Entries shown below:

TTK (TTK protein kinase)
Homo sapiens, KEA3, STRING library

Content: functional partners from STRING

Associated proteins (1190):
ASCL1, IP6K3, HARS2, SCYL2, PTPA, TMTC4, RAD54B, NWD2, NUP43, THOC1, ERBB2, MPHOSPH9, MOB2, MCM2, UCHL5, P4HA2, PTTG1, TUBE1, CTPS1, SACK1D, UBE2V2, IL2, AURKA, YWHAQ, CPSF3,
PIK3CA, DEK, KIFC1, SFN, BRD4, BHLHE40, PRIM2, CENPK, RFC1, UBE2C, WDR3, DDX27, ARHGAP6, ZWILCH, PCGF2, CDK18, SSB, TICRR, DDX11, C1orf115, TMPO, RTEL1, CETN1, EXOSC8, CAGE1,
DAXX, PA2G4, EMC3, PPP2R2D, PLK4, TOPBP1, POLN, OBSCN, MCM6, SPC25, CDC14A, PPP1CB, PNMA2, NEDD1, INTS13, SLC2A6, NRAS, PLK2, AZU1, SKA1, MAST2, CDCA5, RCBTB2, APC, NTS,
PPP2R2C, THAP4, ADCK2, TUBA4A, EHMT2, TP53BP1, PDS5B, UCK1, RFC5, DUSP4, ANXA5, NDC1, TUBB8, PPP1CC, GTF3C1, SMC1A, CDCA4, MVK, STAG3, TIGD6, MOB3C, CHAF1A, TUBGCP2, ADAM17, HDLBP,
RABGGTA, HNRNPAB, TTC4, RUMY3, HAT1, APOBEC3B, TP53I3, CDCA3, H2AX, TUBB6, E2F1, PIMREG, ZNF513, WRN, DUSP15, POLE4, PTEN, DRC11L, HPCA, PCDHA7, NCS1, MCM3, CEP55, RECQL4, PKNOX2,
NQO1, CDK17, ARHGEF39, DEPDC1B, ARHGEF9, RAD51C, TBL1X, CHEK1, SMARCA1, RFC2, VRK2, DNMT3B, KIF5B, ADSL, EPHA4, SUV39H1, NEIL3, LRRK1, SLC2A8, HSPA4, FURIN, GMPS, POLD1, EPM2A, ELOVL4,
EED, CACNA1D, STK10, IFIT5, CDC37, FEN1, KIF5A, NUP133, KIF15, F2, CLTB, HERC5, SERINC3, CEP135, CCDC34, NUP37, FBXO5, GTSE1, ITM2C, PIF1, ERCC6L, ANLN, SPAG1, ERCC4, MCM10,
RB1, EDF1, AATF, ADH6, ORC4, OIP5, EME1, GPRC5D, GGH, FZR1, LEKR1, SPNS1, EHMT1, RAD54L, IP6K2, CDK2, DNAJC9, PPP2R5E, CPAP, FMO4, TTC16, IFT80, KMT5B, PDSS1, VRK3,
MAP4K5, LGALS1, SLC35D4, CCNA1, DUSP6, WEE1, PRKDC, SSH3, IBTK, SRRM1, LMNA, TP63, CLPTM1L, ARHGAP11B, CCNA2, ESCO1, EP300, MCPH1, WDR33, KIF23, RFWD3, TUBGCP3, BIRC2, SCYL3, FANCA,
NCALD, NWD1, KPNB1, ZZEF1, AARS1, LGALS4, FANCM, DDIAS, CASP3, PSMA1, DSN1, P4HA1, KIF1A, SLC2A13, SGTB, TUBB1, SPRYD3, TUBAL3, MAST1, SGTA, SFI1, CCNF, ITGB3BP, YWHAZ, RACGAP1,
KIF2B, PCNT, KLHL21, ESPL1, FMNL3, DUSP26, CDKN3, IGF2BP3, TFDP1, YWHAE, TP53, ATAD5, LBR, CTNNB1, PPP2R3A, CCNG1, CDC20, PIP5K1B, WDR17, KIF22, DUSP19, RTKN2, SERINC5, DUSP7, RCBTB1,
DUSP1, P4HA3, CENPM, RRP1B, BARD1, ARMC1, CCDC77, MGME1, TUBG2, CDC16, SAMD7, KIF12, MAPRE2, FOXM1, MTFR2, DMWD, TTC33, MAD2L1, RAD21, STAG1, RBL2, CDKN2A, SNRPA1, CENPT, DEPDC1,
CCNB3, RCCD1, TTC8, ATM, MED29, LIN54, UBE2T, ZMPSTE24, CDKN1A, TOMM20, HSD17B1, CETN2, TTC32, CTAG1B, H2BC21, TRIM28, COCH, CTAG1A, SGO2, CSTF2, NUP155, MAD2L1BP, KIF2C, TYMS, CDC25A,
NCAPD2, KIF2A, FERMT1, STYX, WDFY1, KIF7, H3C2, CLIP4, POLA2, DHFR, RAD52, PBK, CKAP5, SUV39H2, ERC2, AURKB, ADAM7, TUBA1C, BBS4, CEP250, KIFC2, SSC5D, KIF21A, NEK2, EZH2,
TK1, SPDYA, LRR1, CENPU, DUSP3, RBBP7, SLC2A12, L3MBTL2, CIT, EEF1E1, TUBA3C, NSD2, OGT, CCNE1, TIMELESS, MSH4, RAN, SMARCAD1, MAGEA3, KIF18B, SLX1A, FANCG, EIF2AK4, MTHFD2, MCM8,
ATP2A3, ESR1, IPO5, MDM2, CALM3, SRPK1, CENPE, LY6K, CTR9, WDFY2, TUBG1, STMN1, NCAPG, FOXO1, KPNA7, NFYC, FAN1, HPCAL1, RPA4, CUL3, ADAM9, RUMY1, USP16, TERT, HELLS,
HAUS6, GCNA, BUB1B, KIF1C, PAGE4, IFIT1B, SCX, MAGEA1, FMNL1, TPST1, TBL1XR1, PAICS, NAA50, PLK5, APEX1, SMARCAL1, TSKU, CDK1, PSMD14, DUSP12, ORC1, ORC6, GINS1, RUMY2, CDK14,
TP53RK, MCM4, CHEK2, CDH1, DUSP22, STARD9, KIF14, POLE, SGO1, NMU, DLGAP5, EML5, PSMD1, RAPH1, INCENP, ARHGAP11A, DNAI4, STRADA, WDHD1, ANP32E, SHPRH, ADAM19, PPAT, CCND1, RFC3,
CDC14B, POLR3G, CSNK1E, TAF1B, IGF2BP2, CBX7, HSP90AA1, PCNA, LRRK2, NCLN, PLPPR1, SLC7A11, ACTL6A, KNTC1, E2F2, PDS5A, CSNK1G3, PHIP, ANAPC4, DPAGT1, CCDC150, ZBTB47, GADL1, SLC39A1, E2F3,
CLSPN, MSH3, RRP1, TOP2A, BORA, RPL7A, FAM111B, YWHAG, SMARCA4, PSRC1, UCK2, PI4KA, BRWD3, RAD21L1, BMI1, HMGB3, TCF7L2, DTL, TRIP13, CHRAC1, UBQLN1, CBX2, ITM2B, ASPSCR1, CDC45,
CSE1L, BUB1, ASTE1, POLE2, HELQ, KIF6, EPHB2, UHRF1, EXO1, DUSP13B, RMI2, BAZ1A, CENPI, TESMIN, TAF5, SCMH1, MCM9, XPO5, MTBP, CENPF, TOP2B, CDCA7L, TUBA3D, KLC4, CSNK2A3,
TNK2, KIF4A, PPP2R5B, VSNL1, CDCA8, SLBP, LGALS3BP, FIGNL1, CKAP2L, ZNF207, KRT8, TACC2, PLK1, TOGARAM1, ALK, KPNA2, ERCC5, CEP120, MAPRE1, DUSP10, KIF27, PPP2R5C, ZNF367, PALS2, TEN1-CDK3,
NVL, RMI1, NUP93, COL16A1, CEP192, TSG101, POC1A, WDR20, CDC7, CETN3, FXYD3, MMS22L, KLC1, CLTA, DTYMK, NIPBL, PRPS1, SNX15, PPP2R2B, HERC1, TEX30, TUBB4A, DNA2, WDR77, CDT1,
DHX9, NAE1, TAF5L, NUP35, TUBA1B, SKA3, MCMBP, RBL1, TEDC2, STAG2, TFAP2A, WDR38, SNRPD1, DARS2, SSRP1, EML2, ALS2, LONRF2, BCL2L1, TOP3A, RRM2, RPS6KC1, YWHAB, RPSA2, TTN,
TMTC2, NPM3, DCLRE1A, ZNF688, SMAD4, CENPH, FERMT2, LIG1, RECQL, SLX1B, AHCTF1, GSTK1, MYBL2, UBQLN4, TRAIP, KIF16B, ZNF655, SLC2A10, XPOT, SPAG4, KIF21B, MXD1, NCAPH2, ADAM15, CFAP44,
GAS2L3, PPP3R1, PABPN1, KDM6A, MSH6, UPF1, MND1, TCF19, MIS18A, GINS2, FANCL, KIF5C, ARHGAP19, NCAPD3, MCM7, WEE2, ARHGAP36, FMO2, SUZ12, CCP110, TMSB15A, KIF25, TPPP3, DNAJB13, YEATS4,
PRIM1, NCAPH, DUSP8, NEK6, CCNB1, HMGN3, GNE, ZNF668, PPP2R2A, PTPDC1, DPM2, UBA1, DUSP23, SSH1, PI4KB, ESCO2, MTHFD1L, BRCA2, SRRT, CENPP, KIF18A, HGH1, CENPA, PRODH, TPST2,
NUP205, LMNB1, TPX2, FANCI, E2F8, RRM1, MSH2, DUSP2, PKMYT1, GPSM2, P4HTM, PRC1, TMEM97, FIGN, CDC25C, EGLN2, USP32, ATP2A2, MUS81, KIF4B, FAAP24, PPP2R5D, TBCE, LYAR, CEP20,
SHCBP1, UBE4A, CCNO, ETS1, SAC3D1, SAMD11, TELO2, SAAL1, SMC5, ZGRF1, MLH1, GYPC, UTRN, TMBIM6, KIF26A, CALM1, KNSTRN, CDADC1, CDC37L1, G2E3, CENPO, MUTYH, TEP1, MAOA, SLC67A1,
CLTCL1, MCM5, HASPIN, NTAN1, A1BG-AS1, PLAC1, NUF2, POLD3, DUSP5, ETV4, POLR2A, ALB, CKAP2, TIPIN, SET, DNM1L, SSH2, STIP1, DROSHA, HSPA4L, POLQ, BRWD1, DSCC1, KDM1A, ATAD2,
ECT2L, RRM2B, SPO11, ORC5, SERINC1, FMO5, TPR, RANBP1, SERINC4, KIF11, MUC5B, USP1, CIP2A, NEK7, ASF1A, CDK4, TACC3, SEPHS1, PPIP5K2, H2AC20, FANCD2, IFIT3, FANCB, ORC2, AURKC,
ILF3, TBC1D31, CDKN2C, CSTF1, TMTC1, GEMIN5, HSPD1, PPIP5K1, STYXL2, CIAPIN1, RGS22, ZW10, KLC2, FBXO39, ASF1B, CSNK2A1, FKBPL, HAUS8, PRPS1L1, RAD9A, TUBA1A, RNF2, DSTYK, H3-7, ZBTB17,
WDR37, NUP153, WDR18, CLASP1, DONSON, SERINC2, CDCA7, CDK16, CDC42, HMGB1, C5orf22, PPP3CA, POLD2, IFITM10, RABGAP1, ATRX, DKC1, MYO19, TGFBI, GALK2, RING1, WDR97, PCDHA9, WDR5, RDM1,
HMGCLL1, CKS1B, MKI67, HAUS1, GRTP1, TUBA8, XPO1, UNG, PI4K2B, FIRRM, RPA1, GBP5, SLX4, DVL2, DNAAF4, BSN, SASS6, IFIT1, BUB3, ATAD1, HMMR, MELK, SLF1, KIF13A, E2F5,
NELFB, ILF2, TTC31, RCC1, CDC25B, IFT122, EGFR, FAM3C, EML4, BLM, ACOT2, RAD51, CENPL, CCT2, TADA2A, RNF43, HRAS, MOB3A, RAD18, SLC19A2, NPHP3, TTC12, SCYL1, FBH1, GINS4,
PPP1CA, BRIP1, PAX6, RAD51AP1, TTC28, DBF4, BCL2L12, MAST4, E2F6, TFAM, MEA1, KIF24, SLC16A1, BRIX1, MIS12, KIF9, NRDE2, MAPRE3, REV1, ODAD4, KNOP1, ZWINT, IQGAP3, MEIG1, SPDL1,
CDC27, STK17B, IP6K1, VRK1, CT55, AJUBA, IFT88, KIF19, SAPCD2, CHAC2, IPO4, TTF2, FANCF, SMARCA2, KIF20A, HAUS4, TMTC3, CENPN, HAUS5, AARS2, DDX39A, MXD3, CDC23, TBC1D30, SMC4,
SMARCA5, HARS1, COL6A2, SKP2, TUBB4B, CCNH, PKIG, IFIT2, TYRP1, CCT5, NUSAP1, ERI3, HDAC1, CALM2, KDM6B, EFCAB11, CCDC18, TTC24, CENPS, DUSP29, PHC1, KIFC3, AUNIP, GADD45A, MOB1B,
POLA1, CTNNAL1, FBXW7, CCNB2, LIN28A, WDR76, CLPTM1, WAPL, XRCC2, DAAM1, TUBGCP6, TRIM59, PASK, PKNOX1, EML3, GAPDH, DCP1B, E2F7, CDC20B, KIF26B, CARMIL2, NASP, CSNK2A2, ZRANB3, TCP1,
PTK7, DUSP16, TBL2, NEK9, TBC1D2, SKA2, CC2D1A, NCAPG2, DIAPH3, ADH1B, CDK6, TOMM34, LMNB2, INS, PPP2CB, KIF13B, RPGR, TNNC1, RIF1, CMSS1, FMNL2, RPSA, UHRF2, CEP152, PPP4C,
MAGEA2B, KLC3, DUSP9, CDC6, KCTD6, SPAST, PCSK7, LRCH2, FBXO45, CDK3, GINS3, RBBP8, PCGF6, YWHAH, PHC2, DGUOK, SERGEF, KIF1B, H2AZ2, WDTC1, MDK, BFAR, MOB1A, H2AZ1, MIS18BP1,
EML6, RNASEH2A, TTC19, NSD1, MSH5, CCNI2, NAA11, NUP160, LRP8, BACE1, GNB1L, UBE4B, HSPA5, KNL1, HJURP, MAGEA2, PSMC3IP, MOB3B, ORC3, CCNG2, ASPM, MAST3, MGAM, RECQL5, MAGEA12,
REC8, KIF20B, SRSF1, PCLAF, SNX19, SPC24, COP1, CDCA2, STRADB, KIF17, NOP14, NFKBIL1, DCTD, PPP2CA, CKS2, PARP2, TUBA3E, RUMY4, KRAS, SETDB1, FYRD1, APPBP2, RANBP9, TUBB2A, DNMT1,
CFI, MYC, KIF3A, ADH5, KIF3C, CSNK1D, PARPBP, DHX15, EIF2AK1, THOC3, PRR11, SMC3, CEP128, HBM, CBX3, CFP, CCNJL, LIG4, RYBP, SETMAR, CCNE2, CORO1C, MAD1L1, PLK3, CEP78,
CENPW, DNAJC8, NPM1, GAK, TBC1D2B, NUP107, BRCA1, RPLP0, MAD2L2, CDK15, PPP1R7, RPA3, RCC2, SUGT1, RUVBL2, PARP1, TBC1D14, KIF3B, ABL1, SMAD2, CCNP, H2AC14, REV3L, SLK, TUBD1,
STIL, SPAG5, HERC2, BAZ1B, HECTD4, CPEB2, LIN9, PRMT5, ANAPC5, WDR59, NOTCH1, CCNI, RFC4, LONRF3, MAP2K1, HDAC2, COL5A2, LAMP2, TOP1, RPS6KA1, PTTG2, BIRC5, MCMDC2, SMC6, CHAF1B,
H2AC18, UBE2S, GMNN, RCC1L, PSAT1, TYR, NSD3, PGR, IGF2BP1, GEN1, CCDC138, TROAP, MASTL, CENPQ, RERGL, EIF2AK3, ZBTB25, WDR12, CEP72, ANAPC1, TUBB2B, TUBB, DUT, TUBB8B, SMC1B,
NDC80, PPP2R5A, DBF4B, CTSV, SMC2, STYXL1, CHTF18, LIG3, EML1, SAE1, POLH, HMGB2, E2F4, RPAP3, ECT2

End of Entries shown.

### [Aim of the exercise]
Above are some records. Report the number of their lines that include "STRING", and add nothing else.

### [Written response]
2